Pero sólo unos pocos sabían que la verdadera razón por la que doña Leonor vivía en la corte castellana de su hermano Juan I eran los celos, pues don Carlos estaba enamorado de doña María Miguel de Esparza, con la que hasta había tenido a don Lancelot, el hijo varón que ella todavía no había podido darle.
Siete años, entre 1388 y 1395, pasó doña Leonor separada pues de su marido, y aún hubieran sido muchos más si no hubiera muerto su hermano, y su sobrino Enrique III, el nuevo rey castellano, no la hubiese obligado a abandonar definitivamente su corte, aunque lo cierto es que nunca dejó don Carlos de reclamar su vuelta, y que desde su retorno ambos convivieron como si nada hubiese ocurrido.
No había más que un vetusto palacio en Olite cuando Leonor se marchó, por eso encontrarse ahora la maravilla arquitectónica que su marido había ido construyendo en su ausencia, también ayudó a que ella -que al fin y al cabo se había criado en el impresionante alcázar de Segovia- encontrase mucho más acogedora la corte de Navarra. Y lo que más le gustó fueron los preciosos jardines repletos de flores y frutas, sobre todo esas sabrosas naranjas que tanto gustaban a sus hijas, y a las que ella misma se estaba también aficionando...
Pudo comprobar entonces que, efectivamente, todos los toronjales daban exclusivamente fruto dulce y empalagoso, aunque no lo suficiente como para hacerle olvidar del todo el motivo de su antiguo exilio, pues lo mismo que no había lujoso palacio cuando se fue, no había tampoco entonces cinco hijos bastardos del rey correteando por los pasillos, y eso le dolía por dentro tanto como antaño, aunque fingiese en público que no le importaba, y aunque cuidase de ellos tanto como de sus propias hijas, las infantas Juana, Blanca y María.

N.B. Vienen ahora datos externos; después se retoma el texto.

3-deoxy-D-manno-octulosonic acid transferase | CMP-3-deoxy-D-manno-octulosonate + 2,3,2'3'-Tetrakis(beta-hydroxymyristoyl)-D-glucosaminyl-1,6-beta-D-glucosamine 1,4'-bisphosphate → CMP + H+ + KDO-lipid IV(A) | cytosol | 2.4.99.12 | WP_092105605.1 | -
3-deoxy-D-manno-octulosonic acid transferase | CMP-3-deoxy-D-manno-octulosonate + KDO-lipid IV(A) → CMP + H+ + KDO(2)-lipid IV(A) | cytosol | 2.4.99.13 | WP_092105605.1 | -
Endotoxin Synthesis (lauroyl transferase) | Dodecanoyl-ACP (n-C12:0ACP) + KDO(2)-lipid IV(A) → Acyl carrier protein + KDO(2)-lipid IV(A) with laurate | cytosol | 2.3.1.241 | WP_092105767.1 | -
UDP-N-acetylglucosamine acyltransferase | (R)-3-Hydroxytetradecanoyl-[acyl-carrier protein] + UDP-N-acetyl-D-glucosamine ⇌ Acyl carrier protein + UDP-3-O-(3-hydroxytetradecanoyl)-N-acetylglucosamine | cytosol | 2.3.1.129 | WP_092099675.1 or (WP_018477241.1 and WP_092099675.1) | -
UDP-2-N-acetylglucose-2,3-diamine acyltransferase | (R)-3-Hydroxytetradecanoyl-[acyl-carrier protein] + UDP-2-N-acetylglucose-2,3-diamine ⇌ Acyl carrier protein + H+ + UDP-3-N-(3-hydroxytetradecanoyl)-2-N-acetylglucosediamine | cytosol | - | WP_092099675.1 | -
UDP-3-N-2-N-acetylglucosediamine deacetylase | H2O + UDP-3-N-(3-hydroxytetradecanoyl)-2-N-acetylglucosediamine → Acetate + UDP-3-N-(3-hydroxytetradecanoyl)-glucose-2,3-diamine | cytosol | - | - | -
UDP-3-N-(3-hydroxymyristoyl)glucosediamine 2-N-acyltransferase | (R)-3-Hydroxytetradecanoyl-[acyl-carrier protein] + UDP-3-N-(3-hydroxytetradecanoyl)-glucose-2,3-diamine → Acyl carrier protein + H+ + UDP-2,3-bis(3-hydroxytetradecanoyl)glucosediamine | cytosol | - | WP_092099673.1 | -
Lipid A disaccaride synthase (glucosediaminyl) | 2,3-Bis(3-hydroxytetradecanoyl)-beta-D-glucosediamine 1-phosphate + UDP-2,3-bis(3-hydroxytetradecanoyl)glucosediamine → H+ + UDP + Lipid A Disaccharide (glucosediaminyl) | cytosol | - | WP_092104620.1 | -
Tetraacyldisaccharide 4'kinase (glucosediaminyl) | ATP + Lipid A Disaccharide (glucosediaminyl) → ADP + H+ + 2,3,2'3'-Tetrakis(beta-hydroxymyristoyl)-D-glucosaminyl-1,6-beta-D-glucosediaminyl 1,4'-bisphosphate | cytosol | - | - | -
3-deoxy-D-manno-octulosonic acid transferase (glucosediaminyl) | CMP-3-deoxy-D-manno-octulosonate + 2,3,2'3'-Tetrakis(beta-hydroxymyristoyl)-D-glucosaminyl-1,6-beta-D-glucosediaminyl 1,4'-bisphosphate → CMP + H+ + KDO-lipid IV(A) (glucosediaminyl) | cytosol | - | - | -
3-deoxy-D-manno-octulosonic acid transferase (glucosediaminyl) | CMP-3-deoxy-D-manno-octulosonate + KDO-lipid IV(A) (glucosediaminyl) → CMP + H+ + KDO(2)-lipid IV(A) (glucosediaminyl) | cytosol | - | - | -
Endotoxin Synthesis (lauroyl transferase) (glucosediaminyl) | Dodecanoyl-ACP (n-C12:0ACP) + KDO(2)-lipid IV(A) (glucosediaminyl) → Acyl carrier protein + KDO(2)-lipid IV(A) with laurate (glucosediaminyl) | cytosol | - | - | -
Endotoxin Synthesis (myristoyl transferase) (glucosediaminyl) | Myristoyl-ACP (n-C14:0ACP) + KDO(2)-lipid IV(A) with laurate (glucosediaminyl) → Acyl carrier protein + KDO(2)-lipid (A) (glucosediaminyl) | cytosol | - | - | -
Heptosyltransferase I (LPS core synthesis) (glucosediaminyl) | ADP-L-glycero-D-manno-heptose + KDO(2)-lipid (A) (glucosediaminyl) → ADP + H+ + Heptosyl-kdo2-lipidA (glucosediaminyl) | cytosol | - | WP_092101780.1 | -
Heptosyltransferase II (LPS core synthesis) (glucosediaminyl) | ADP-L-glycero-D-manno-heptose + Heptosyl-kdo2-lipidA (glucosediaminyl) → ADP + H+ + Heptosyl-heptosyl-kdo2-lipidA (glucosediaminyl) | cytosol | - | WP_092101751.1 | -
Glucosyltransferase (LPS core synthesis) (glucosediamine) (glucosyl-(1->4Hep1)-heptosyl-(1->3)-heptosyl-(1->5)-kdo2-lipidA) | UDPglucose + Heptosyl-heptosyl-kdo2-lipidA (glucosediaminyl) → H+ + UDP + Glucosyl-heptosyl-heptosyl-kdo2-lipidA (glucosediamine) | cytosol | - | WP_092102423.1 | -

Pero una tarde en la que compartía merienda con todos ellos, el dulzor de la naranja que comía fue volviéndose acre en su boca, pues se dio cuenta de que realmente no soportaba la presencia del engreído Lancelot, del estúpido Godofredo, de la pasmada Juana, del cuellicorto Francisco o del insufrible Pascual, así que les ordenó a todos salir de la sala, y cuando se quedó sola cinco grandes lagrimones -uno por cada prueba de que don Carlos la había engañado con otra mujer- rodaron por sus mejillas hasta ir a caer sobre las cinco pepitas de la naranja cuyos restos yacían en el plato de oro con las armas grabadas del rey.

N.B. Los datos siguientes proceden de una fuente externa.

EMBL GEMs Dyella jiangningensis SBZ 3 12: Aromatic Compound degradation
Organism: Dyella jiangningensis SBZ 3 12
7 reactions and 2 genes.
The model file names no subsystems; reactions are grouped by the subsystem or pathway that their identifiers have in BiGG, VMH, KEGG or MetaCyc.

1. Benzoylsuccinyl-CoA thiolase
   CoA + 4 H+ + O-Succinylbenzoyl-CoA <=> Succinyl-CoA + Benzoyl-CoA  (cytosol)

2. Succinyl:benzoate CoA transferase
   4 H+ + Succinyl-CoA + Benzoate <=> Succinate + Benzoyl-CoA  (cytosol)
   Genes: WP_038618786.1

3. Succinyl:4-hydroxybenzoate CoA transferase
   4-Hydroxybenzoate + Succinyl-CoA <=> Succinate + 4 hydroxybenoyl CoA  (cytosol)
   Genes: WP_038618786.1

4. Benzyl alcohol dehydrogenase, EC 1.1.1.90
   NAD+ + Benzyl alcohol <=> H+ + NADH + Benzaldehyde  (cytosol)

5. Benzaldehyde dehydrogenase, EC 1.2.1.29
   H2O + NAD+ + Benzaldehyde => 2 H+ + NADH + Benzoate  (cytosol)
   Genes: WP_038618799.1

6. VNDH 2, EC 1.2.1.64
   H2O + NAD+ + 4-Hydroxybenzaldehyde => 4-Hydroxybenzoate + 2 H+ + NADH  (cytosol)
   Genes: WP_038618799.1

7. 4-hydroxybenzoate--coenzyme A ligase, EC 6.2.1.27
   4-Hydroxybenzoate + ATP + CoA => AMP + Diphosphate + 4 hydroxybenoyl CoA  (cytosol)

Recogió pues con mucho cuidado esas cinco semillas y se las entregó esa misma tarde a don Matheu En Serra con el encargo de que las plantase en un cajón hasta que brotase un árbol que sólo ella podría cuidar, pues sólo ella sabía cuál era su origen. Y nació una planta tan hermosa que hasta don Carlos la envidiaba, pero Leonor jamás le permitió que se acercase a ella ni comer de sus frutos, pues de todos los toronjales de Olite, este era el único que daba naranjas de sabor entre ácido y amargo, como lo es el de las lágrimas de una reina. Y es que las naranjas de raza bigarrada (Citrus Bigaradia) son las que permiten cocinar las salsas más apreciadas y elaborar los mejores perfumes, esos que nunca olvida quien pudo sentirlos en el cuello de la mujer amada.

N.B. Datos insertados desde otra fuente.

# RNA processing > organelle machinery > RNA modification

Organism: Anthoceros agrestis
Source: MapMan bin assignment (PLAZA 5.0)

RNA processing > organelle machinery > RNA modification > tRNA modification (4):
AagrBONN_evm.TU.Sc2ySwM_228.2622, AagrBONN_evm.TU.Sc2ySwM_340.361, AagrBONN_evm.TU.Sc2ySwM_117.3752, AagrBONN_evm.TU.Sc2ySwM_368.606

RNA processing > organelle machinery > RNA modification > rRNA methylation (2):
AagrBONN_evm.TU.Sc2ySwM_228.2079, AagrBONN_evm.TU.Sc2ySwM_362.1618

RNA processing > organelle machinery > RNA modification > C-to-U RNA editing (8):
AagrBONN_evm.TU.Sc2ySwM_344.1953, AagrBONN_evm.TU.Sc2ySwM_117.2521, AagrBONN_evm.TU.Sc2ySwM_369.443, AagrBONN_evm.TU.Sc2ySwM_117.1075, AagrBONN_evm.TU.Sc2ySwM_117.3048, AagrBONN_evm.TU.Sc2ySwM_368.2116, AagrBONN_evm.TU.Sc2ySwM_117.1827, AagrBONN_evm.TU.Sc2ySwM_344.205

Identifier: 16.11.3
Parent terms: is a RNA processing > organelle machinery
Child terms with annotated genes: RNA processing > organelle machinery > RNA modification > tRNA modification (4); RNA processing > organelle machinery > RNA modification > rRNA methylation (2); RNA processing > organelle machinery > RNA modification > C-to-U RNA editing (8)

Tumba de Leonor I y Carlos III en la catedral de Pamplona Crónica de la provincia de Navarra, por Julio Nombela, año 1868 |
Escudo de los reyes de Navarra en la tumba de los duques Francisco de Bretaña y Margarita de Foix, padres de Ana de Bretaña. Catedral de Nantes, año 1507 |
En 1532 fue por tanto llevado a los jardines del palacio de Fontainebleau por orden del mismo Francisco I, y allá estuvo hasta el año 1687, cuando Luis XIV -llamado "Rey Sol", y que era al fin y al cabo también rey de Navarra- comenzó a construir el lujosísimo palacio de Versalles, y dentro de sus fastuosos jardines, el famoso arquitecto Mansard diseñó l'Orangerie para acoger a este árbol que contaba ya con casi trescientos años de edad. Para entonces ya era conocido como "Gran Borbón", y allí estuvo hasta su muerte en el año 1894, donde tras cuatro siglos de vida, no pudo superar un crudísimo invierno parisino.
Moneda Navarra de Luis XIV Acuñada en Saint Palais, año 1657 |
Estado actual de l'Orangerie del palacio de Versalles, con los naranjos en cajas |
De lo que no habló el riguroso Poiteau en su ascético tratado, es de que muchos visitantes de Versalles recogían con devoción las citadas naranjas del Gran Borbón, pues comiéndolas con mimo (pidiéndoles perdón por tener que arrancar su áspera piel para hacerlo), todas las penas de amor se aliviaban como por ensalmo.
Y no sé a qué esperamos en Navarra para iniciar investigaciones tendentes a averiguar si quedan esquejes de este paisano nuestro que puedan ser replantados en la verdadera capital del reino (Olite), y en la que se empeña en mantener ese título oficial sin derecho ninguno (Pamplona), porque estoy seguro de que hacen mucha falta también por estos pagos esas benditas naranjas de doña Leonor...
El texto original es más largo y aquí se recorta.